Professor Leighton smiled at me.

"You would notice it promptly," she said.

"I did," I said.

"In some ways I would say she is the opposite of you. You speak like a hooligan, but you know a great deal."

"I am a hooligan," I said. "I read a lot."

"Apparently. Do you fear, ah, for lack of a better word, foul play?
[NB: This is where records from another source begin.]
- cholesterol + H+ + NADPH + O2 <-> H2O + NADP+ + 20-hydroxycholesterol in the mitochondria. Cholesterol Monooxygenase, no gene assigned. PMID 1525048. MetaNetX MNXR102300.
- H+ + NADPH + 2 farnesyl-PP -> NADP+ + 2 PPi + squalene in the endoplasmic reticulum. Squalene Synthase (EC 2.5.1.21), encoded by FDFT1. PMID 1318747. MetaNetX MNXR104529.
- H+ + NADPH + O2 + squalene -> H2O + NADP+ + squalene 2,3-oxide in the endoplasmic reticulum. Squalene Epoxidase, Endoplasmic Reticular (NADP) (EC 1.14.99.7), encoded by SQLE. PMID 1964954. MetaNetX MNXR104447.
- squalene 2,3-oxide -> lanosterol in the endoplasmic reticulum. Lanosterol Synthase (EC 5.4.99.7), encoded by LSS. PMID 17925399, 17925400, 18830876, 18830877. MetaNetX MNXR101117.
- 2 H+ + 3 NADPH + 3 O2 + lanosterol -> formate + 4 H2O + 3 NADP+ + 4,4-dimethyl-5alpha-cholesta-8,14,24-trien-3beta-ol in the endoplasmic reticulum. Lanosterol, NADPH:Oxygen Oxidoreductase (14-Methyl Cleaving) (EC 1.14.13.70), encoded by CYP51A1. PMID 11969204, 7946524. MetaNetX MNXR101115.
- H+ + NADPH + 4,4-dimethyl-5alpha-cholesta-8,14,24-trien-3beta-ol -> NADP+ + 14-demethyllanosterol in the endoplasmic reticulum. C-14 Sterol Reductase (EC 1.3.1.70), encoded by TM7SF2. PMID 16784888. MetaNetX MNXR96383.
- 3 H+ + 3 NADPH + 3 O2 + 14-demethyllanosterol -> 4 H2O + 3 NADP+ + 4alpha-carboxy-4beta-methyl-5alpha-cholesta-8,24-dien-3beta-ol in the endoplasmic reticulum. C-4 Sterol Methyl Oxidase (4, 4-Dimethylzymosterol) (EC 4.2.1.17), encoded by MSMO1. MetaNetX MNXR94990.
- NADP+ + 4alpha-carboxy-4beta-methyl-5alpha-cholesta-8,24-dien-3beta-ol -> CO2 + H+ + NADPH + 3-keto-4-methylzymosterol in the endoplasmic reticulum. C-3 Sterol Dehydrogenase (4-Methylzymosterol), encoded by NSDHL. PMID 10710235, 14506130. MetaNetX MNXR95038.
- NADP+ + O2 + 3-keto-4-methylzymosterol -> CO2 + H+ + NADPH + Zymosterol Intermediate 2 in the endoplasmic reticulum. C-4 Methyl Sterol Oxidase, encoded by NSDHL. MetaNetX MNXR96419.
- H+ + NADPH + Zymosterol Intermediate 2 -> NADP+ + zymosterol in the endoplasmic reticulum. C-3 Sterol Keto Reductase (Zymosterol) (EC 4.2.1.17), encoded by HSD17B4. PMID 12829805. MetaNetX MNXR96413.
- zymosterol -> 5alpha-cholesta-7,24-dien-3beta-ol in the endoplasmic reticulum. 3-Beta-Hydroxysteroid-Delta (8), Delta (7)-Isomerase (EC 5.3.3.5), encoded by EBP. PMID 10391219. MetaNetX MNXR96689.
- H+ + NADPH + O2 + 5alpha-cholesta-7,24-dien-3beta-ol -> 2 H2O + NADP+ + 7-dehydrodesmosterol in the endoplasmic reticulum. Lathosterol Oxidase (EC 1.3.3.2), encoded by SC5D. PMID 10344195. MetaNetX MNXR101244.
- H+ + NADPH + 7-dehydrodesmosterol -> NADP+ + desmosterol in the endoplasmic reticulum. 7-Dehydrocholesterol Reductase (EC 1.3.1.21), encoded by DHCR7. PMID 9465114. MetaNetX MNXR97383.
- FADH2 + desmosterol -> cholesterol + FAD in the endoplasmic reticulum. 24-Dehydrocholesterol Reductase [Precursor] (EC 2.3.1.42), encoded by DHCR24. PMID 17984220, 19520779, 19520780. MetaNetX MNXR97382. Closed in the default model.
- H+ + NADPH + desmosterol -> cholesterol + NADP+ in the endoplasmic reticulum. Desmosterol Reductase, encoded by DHCR24. PMID 17015489, 18216769, 6833883, 11229876.
- H+ + NADPH + zymosterol -> NADP+ + cholestenol in the endoplasmic reticulum. Delta24-Sterol Reductase (EC 1.3.1.72), encoded by DHCR24. PMID 12162789, 9291139, 9638657. MetaNetX MNXR105284. Closed in the default model.
- cholestenol -> lathosterol in the endoplasmic reticulum. 3-Beta-Hydroxysteroid-Delta (8), Delta (7)-Isomerase (EC 5.3.3.5), encoded by EBP. PMID 10391219. MetaNetX MNXR96687.
- H+ + NADPH + O2 + lathosterol -> 2 H2O + NADP+ + provitamin D3 in the endoplasmic reticulum. Lathosterol Oxidase (EC 1.3.3.2), encoded by SC5D or CYP7A1. PMID 10344195. MetaNetX MNXR101245.
- H+ + NADPH + provitamin D3 -> cholesterol + NADP+ in the endoplasmic reticulum. 7-Dehydrocholesterol Reductase (EC 1.3.1.21), encoded by DHCR7. PMID 15670717. MetaNetX MNXR97384.
- NADP+ + lathosterol -> H+ + NADPH + 5alpha-cholesta-7,24-dien-3beta-ol in the endoplasmic reticulum. Lanosterol D24-Reductase (EC 1.3.1.72), encoded by DHCR24. PMID 7946524. MetaNetX MNXR96690. Closed in the default model.
- lathosterol <-> cholestenol in the endoplasmic reticulum. 5Alpha-Cholest-7-En-3Beta-Ol Delta7-Delta8-Isomerase (EC 5.3.3.5), encoded by EBP. PMID 12133002, 4475632, 5810070.
- NAD+ + O2 + 3-keto-4-methylzymosterol -> CO2 + H+ + NADH + Zymosterol Intermediate 2 in the endoplasmic reticulum. C-4 Methyl Sterol Oxidase, encoded by MSMO1 or NSDHL. MetaNetX MNXR96420. Closed in the default model.
- 3 H+ + NADP+ + 3-keto-4-methylzymosterol -> NADPH + 4alpha-methylzymosterol in the endoplasmic reticulum. Hydroxysteroid (17-Beta) Dehydrogenase 7 (EC 1.1.1.270), encoded by HSD17B7. PMID 10544267, 12732193, 12829805. Closed in the default model.
- 2 H2O + 4alpha-methylzymosterol -> CO2 + 6 H+ + zymosterol in the endoplasmic reticulum. Biosynthesis of Steroids Enzyme Catalyzed, no gene assigned. PMID 11108725. Closed in the default model.
- NAD+ + 4alpha-carboxy-4beta-methyl-5alpha-cholesta-8,24-dien-3beta-ol -> CO2 + H+ + NADH + 3-keto-4-methylzymosterol in the endoplasmic reticulum. C-3 Sterol Dehydrogenase (4-Methylzymosterol), encoded by NSDHL. PMID 12829805. MetaNetX MNXR96410. Closed in the default model.
- NADP+ + 14-demethyllanosterol <-> H+ + NADPH + 4,4-dimethyl-5alpha-cholesta-8,14,24-trien-3beta-ol in the endoplasmic reticulum. 4, 4-Dimethyl-5A-Cholesta-8, 24-Dien-3B-Ol:NADP+ D14-Oxidoreductase (EC 1.3.1.70), encoded by TM7SF2. PMID 11969204, 7946524.
- H+ + NADPH + 2 O2 + 14-demethyllanosterol -> 2 H2O + NADP+ + 4alpha-carboxy-4beta-methyl-5alpha-cholesta-8,24-dien-3beta-ol in the endoplasmic reticulum. Methylsterol Monooxygenase (EC 1.14.13.72), no gene assigned. PMID 14653780, 6299366, 7430141. Closed in the default model.
- H+ + NADPH + presqualene-PP <-> NADP+ + PPi + squalene in the endoplasmic reticulum. Presqualene Diphosphate:Farnesyl-Diphosphate Farnesyltransferase (EC 2.5.1.21), encoded by FDFT1. PMID 10449533, 1527001, 7864626, 8509416.
- 2 farnesyl-PP <-> PPi + presqualene-PP in the endoplasmic reticulum. Farnesyl-Diphosphate:Farnesyl-Diphosphate Farnesyltransferase (EC 2.5.1.21), encoded by FDFT1. PMID 11108725, 1527001, 17180682, 7864626, 8509416.
- 3 24,25-dihydrolanosterol + CO2 <-> 2 H2O + 3 4,4-Dimethylcholesta-8(9),14-Dien-3Beta-Ol + 4 One Carbon Unit in the cytosol. RE3180C, no gene assigned. PMID 11111101.
- H+ + NADPH + 4,4-Dimethylcholesta-8(9),14-Dien-3Beta-Ol <-> 4,4-dimethyl-5alpha-cholesta-8-en-3-beta-ol + NADP+ in the cytosol. Delta14-Sterol Reductase (EC 1.3.1.70), encoded by TM7SF2. PMID 11111101.
- CO2 + 3 lanosterol -> 3 4,4-dimethyl-5alpha-cholesta-8,14,24-trien-3beta-ol + 2 H2O + 4 One Carbon Unit in the cytosol. RE3181C, no gene assigned. PMID 11111101.
- H2O + 1-Gamma-Linolenoyl-Cholesterol, Cholesterol-Ester (18:3, Delta 6, 9, 12) -> cholesterol + gamma-linolenate + H+ in the lysosome. Hydrolysis of 1-Gamma-Linolenoyl-Cholesterol, Cholesterol-Ester (18:3, Delta 6, 9, 12) (EC 3.1.1.13), encoded by LIPA or CEL. PMID 377822. Closed in the default model.
- H2O + 1-Linoleoyl-Cholesterol, Cholesterol-Ester (18:2, Delta 9, 12) -> cholesterol + H+ + linoleate in the lysosome. Hydrolysis of 1-Linoleoyl-Cholesterol, Cholesterol-Ester (18:2, Delta 9, 12) (EC 3.1.1.13), encoded by LIPA or CEL. PMID 377822. Closed in the default model.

Or is she simply a wandering wife?"

"You knew she was married?"

"She wore a ring."

"But she kept, whatever the proper phrase is now, the name she had when she was single," I said.

"You can relax, Mister Spenser, I am not one of your bushy feminist theoreticians. I accept `maiden name' as a useful locution. In fact, I have always used my maiden name."

"You're married?"

"Thrice," she said with a smile. "None of them current. I guess I'm a bit rebellious myself."

"Good you used the maiden name then," I said. "Be a Chinese fire drill to keep changing it every time."

"Plan ahead," she said. "Is she in harm's way, or merely adventuring?"

"I don't know," I said. "A few days after she disappeared, her husband was shot."

"Did he survive?" Professor Leighton said.

"Yes."

"Is she a suspect?"

"I don't suspect her. But I'm not trying to catch the shooter. I'm looking for Lisa."